The difficulty was getting to Saturday.

He could feel it coming in, even now, as he sat on the sofa with Jacques Loussier playing on the stereo and The Daily Telegraph folded on his lap, the way they saw that storm coming off the sea at St. Ives a few years ago, a gray wall of thickened light half a mile out, the water dark beneath it, everyone just standing and watching, not realizing how fast it was moving until it was too late, then running and yelling as the hail came up the beach horizontally like gunfire.

His body was starting to rev and churn, all the dials moving steadily toward the red. The fear was coming back. He wanted to scratch his hip. But if there was any cancer left the last thing he wanted was to disturb it.

It was very tempting to take more Valium.

God almighty. You could say all you liked about reason and logic and common sense and imagination, but when the chips were down the one skill you needed was the ability to think about absolutely nothing whatsoever.

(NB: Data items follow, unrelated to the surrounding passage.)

One subsystem of ecModel_batch (SysBioChalmers/EnzymeConstrained_humanModels), a genome-scale metabolic model of Homo sapiens: 24 reactions and 3 genes.

1. (arm)
   CoA + GTP + itaconate -> pmet_HMR_8662  (mitochondria)
   Genes: (SUCLG1 and SUCLG2) or (SUCLA2 and SUCLG1)

2. (No1)
   pmet_HMR_8662 [mitochondria] + 1.6947e-05 prot_P53597 [extracellular] + 1.6947e-05 prot_Q96I99 [extracellular] -> GDP [mitochondria] + itaconyl-CoA [mitochondria] + Pi [mitochondria]
   Genes: SUCLG1 and SUCLG2

3. (arm)
   ADP + itaconyl-CoA + Pi -> pmet_HMR_8663  (mitochondria)
   Genes: (SUCLG1 and SUCLG2) or (SUCLA2 and SUCLG1)

4. (No1)
   1.6947e-05 prot_P53597 [extracellular] + 1.6947e-05 prot_Q96I99 [extracellular] + pmet_HMR_8663 [mitochondria] -> ATP [mitochondria] + CoA [mitochondria] + itaconate [mitochondria]
   Genes: SUCLG1 and SUCLG2

5. (reversible) (arm)
   ATP + CoA + itaconate -> pmet_HMR_8663_REV  (mitochondria)
   Genes: (SUCLG1 and SUCLG2) or (SUCLA2 and SUCLG1)

6. (reversible) (No1)
   1.6947e-05 prot_P53597 [extracellular] + 1.6947e-05 prot_Q96I99 [extracellular] + pmet_HMR_8663_REV [mitochondria] -> ADP [mitochondria] + itaconyl-CoA [mitochondria] + Pi [mitochondria]
   Genes: SUCLG1 and SUCLG2

7. (reversible) (arm)
   GDP + itaconyl-CoA + Pi -> pmet_HMR_8662_REV  (mitochondria)
   Genes: (SUCLG1 and SUCLG2) or (SUCLA2 and SUCLG1)

8. (reversible) (No1)
   1.6947e-05 prot_P53597 [extracellular] + 1.6947e-05 prot_Q96I99 [extracellular] + pmet_HMR_8662_REV [mitochondria] -> CoA [mitochondria] + GTP [mitochondria] + itaconate [mitochondria]
   Genes: SUCLG1 and SUCLG2

9. (reversible) (No2)
   9.9206e-07 prot_P53597 [extracellular] + 9.9206e-07 prot_Q9P2R7 [extracellular] + pmet_HMR_8662_REV [mitochondria] -> CoA [mitochondria] + GTP [mitochondria] + itaconate [mitochondria]
   Genes: SUCLA2 and SUCLG1

10. (reversible) (No2)
   4.7241e-06 prot_P53597 [extracellular] + 4.7241e-06 prot_Q9P2R7 [extracellular] + pmet_HMR_8663_REV [mitochondria] -> ADP [mitochondria] + itaconyl-CoA [mitochondria] + Pi [mitochondria]
   Genes: SUCLA2 and SUCLG1

11. (No2)
   1.2626e-05 prot_P53597 [extracellular] + 1.2626e-05 prot_Q9P2R7 [extracellular] + pmet_HMR_8663 [mitochondria] -> ATP [mitochondria] + CoA [mitochondria] + itaconate [mitochondria]
   Genes: SUCLA2 and SUCLG1

12. (No2)
   pmet_HMR_8662 [mitochondria] + 6.8927e-06 prot_P53597 [extracellular] + 6.8927e-06 prot_Q9P2R7 [extracellular] -> GDP [mitochondria] + itaconyl-CoA [mitochondria] + Pi [mitochondria]
   Genes: SUCLA2 and SUCLG1

13. (arm)
   ADP + mesaconyl-CoA + Pi -> pmet_HMR_8667  (mitochondria)
   Genes: (SUCLG1 and SUCLG2) or (SUCLA2 and SUCLG1)

14. (No1)
   1.6947e-05 prot_P53597 [extracellular] + 1.6947e-05 prot_Q96I99 [extracellular] + pmet_HMR_8667 [mitochondria] -> ATP [mitochondria] + CoA [mitochondria] + mesaconate [mitochondria]
   Genes: SUCLG1 and SUCLG2

15. (arm)
   CoA + GTP + mesaconate -> pmet_HMR_8668  (mitochondria)
   Genes: (SUCLG1 and SUCLG2) or (SUCLA2 and SUCLG1)

16. (No1)
   1.6947e-05 prot_P53597 [extracellular] + 1.6947e-05 prot_Q96I99 [extracellular] + pmet_HMR_8668 [mitochondria] -> GDP [mitochondria] + mesaconyl-CoA [mitochondria] + Pi [mitochondria]
   Genes: SUCLG1 and SUCLG2

17. (reversible) (arm)
   GDP + mesaconyl-CoA + Pi -> pmet_HMR_8668_REV  (mitochondria)
   Genes: (SUCLG1 and SUCLG2) or (SUCLA2 and SUCLG1)

18. (reversible) (No1)
   1.6947e-05 prot_P53597 [extracellular] + 1.6947e-05 prot_Q96I99 [extracellular] + pmet_HMR_8668_REV [mitochondria] -> CoA [mitochondria] + GTP [mitochondria] + mesaconate [mitochondria]
   Genes: SUCLG1 and SUCLG2

19. (reversible) (arm)
   ATP + CoA + mesaconate -> pmet_HMR_8667_REV  (mitochondria)
   Genes: (SUCLG1 and SUCLG2) or (SUCLA2 and SUCLG1)

20. (reversible) (No1)
   1.6947e-05 prot_P53597 [extracellular] + 1.6947e-05 prot_Q96I99 [extracellular] + pmet_HMR_8667_REV [mitochondria] -> ADP [mitochondria] + mesaconyl-CoA [mitochondria] + Pi [mitochondria]
   Genes: SUCLG1 and SUCLG2

21. (reversible) (No2)
   4.7241e-06 prot_P53597 [extracellular] + 4.7241e-06 prot_Q9P2R7 [extracellular] + pmet_HMR_8667_REV [mitochondria] -> ADP [mitochondria] + mesaconyl-CoA [mitochondria] + Pi [mitochondria]
   Genes: SUCLA2 and SUCLG1

22. (reversible) (No2)
   9.9206e-07 prot_P53597 [extracellular] + 9.9206e-07 prot_Q9P2R7 [extracellular] + pmet_HMR_8668_REV [mitochondria] -> CoA [mitochondria] + GTP [mitochondria] + mesaconate [mitochondria]
   Genes: SUCLA2 and SUCLG1

23. (No2)
   6.8927e-06 prot_P53597 [extracellular] + 6.8927e-06 prot_Q9P2R7 [extracellular] + pmet_HMR_8668 [mitochondria] -> GDP [mitochondria] + mesaconyl-CoA [mitochondria] + Pi [mitochondria]
   Genes: SUCLA2 and SUCLG1

24. (No2)
   1.2626e-05 prot_P53597 [extracellular] + 1.2626e-05 prot_Q9P2R7 [extracellular] + pmet_HMR_8667 [mitochondria] -> ATP [mitochondria] + CoA [mitochondria] + mesaconate [mitochondria]
   Genes: SUCLA2 and SUCLG1

Genes: SUCLG1, SUCLG2, SUCLA2

Subsystem: C5-branched dibasic acid metabolism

He got up and walked into the hallway. There was some wine left from supper. He’d finish the bottle then take a couple of codeine.

When he entered the kitchen, however, the lights were off, the door to the garden was open and Katie was standing on the threshold watching the driving rain, drinking the remains of the wine straight from the bottle.

“Don’t drink that,” said George, rather more loudly than he intended.

“Sorry,” said Katie. “I thought you were in bed. Anyway, I was planning to finish it. So you won’t have to share my bacteria.”